1. A spatial spiral extension arm with top vibration absorption and a gapless hinge, characterized in that, include: Top platform (1) and base (3); A coiled extension arm (2) is installed between the top platform (1) and the base (3); The top platform (1) includes an acceleration sensor (12) and an electromagnetic active power vibration absorber (13) to generate motion relative to the base (3) to apply bending and torsional torques to compensate for the dynamic deformation motion of the coiled extension arm (2).

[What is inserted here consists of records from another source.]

GO term: regulation of DNA-templated transcription initiation
Species: Arabidopsis thaliana
Database: Gene Ontology annotations
Description: Any process that modulates the frequency, rate or extent of DNA-templated transcription initiation.
Identifier: GO:2000142
Synonyms: regulation of DNA-dependent transcription, initiation; regulation of DNA-templated transcription, initiation; regulation of initiation of DNA-dependent transcription; regulation of transcription initiation, DNA-dependent
Parent terms: is a regulation of DNA-templated transcription
Regulates: regulates DNA-templated transcription initiation
Child terms with annotated genes: regulation of transcription initiation by RNA polymerase II (10); negative regulation of DNA-templated transcription initiation (5); positive regulation of DNA-templated transcription initiation (11)
Aspect: biological process
Evidence codes: IDA direct assay; IEA electronic annotation

Genes annotated directly (1):
- AT2G22370 (mediator of RNA polymerase II transcription subunit): involved in, IDA PMID:24451981

Genes annotated directly: involved in, IEA (7):
SIGF, SIGA, AT3G02420, SIG4, SIGC, SIG2, SIGE

Further genes annotated to more specific terms (15):
HDG2 AT3G27250 AT1G45000 AT5G09240 AT5G40800 AT3G48510 RPT4A AT5G42060 AT1G64490 AT5G03220 AT5G50360 AT5G40790 KIWI AT5G03500 KELP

The coiled extension arm (2) includes a gapless hinge (24) for eliminating hinge gaps; The coiled extension arm (2) includes: A triangular crossbar, wherein the triangular crossbar has multiple layers, each layer of the triangular crossbar consists of three crossbars (21) and three non-contact gap hinges (24); The longitudinal bar (22) has three members, and the triangular crossbar is connected to the longitudinal bar (22) by a non-contact gap hinge (24); Cable (23) is connected to the triangular crossbeam of the adjacent layer; The top platform (1) includes: Top cover (11); Electromagnetic active power vibration absorber (13), three of which are installed on the top cover (11) in an equilateral triangle shape, consistent with the triangular cross frame; Accelerometer (12), three of the acceleration sensors (12) are provided. The acceleration sensors (12) are mounted on the electromagnetic active power vibration absorber (13) by bracket (14) and are used to measure the vibration amplitude of the top platform (1) in three directions. The upper top plate (16) is mounted on the top cover (11), and the coiled extension arm (2) is connected to the upper top plate (16); The electromagnetic active vibration absorber (13) includes: Outer shell (133); A coil sleeve (135) is axially mounted inside a housing (133), and a coil (134) is installed in the coil sleeve (135). A permanent magnet (132) is installed axially inside a housing (133). The two ends of the permanent magnet (132) are connected to the housing (133) via diaphragm springs (131). There is a gap between the permanent magnet (132) and the inner wall of the coil (134).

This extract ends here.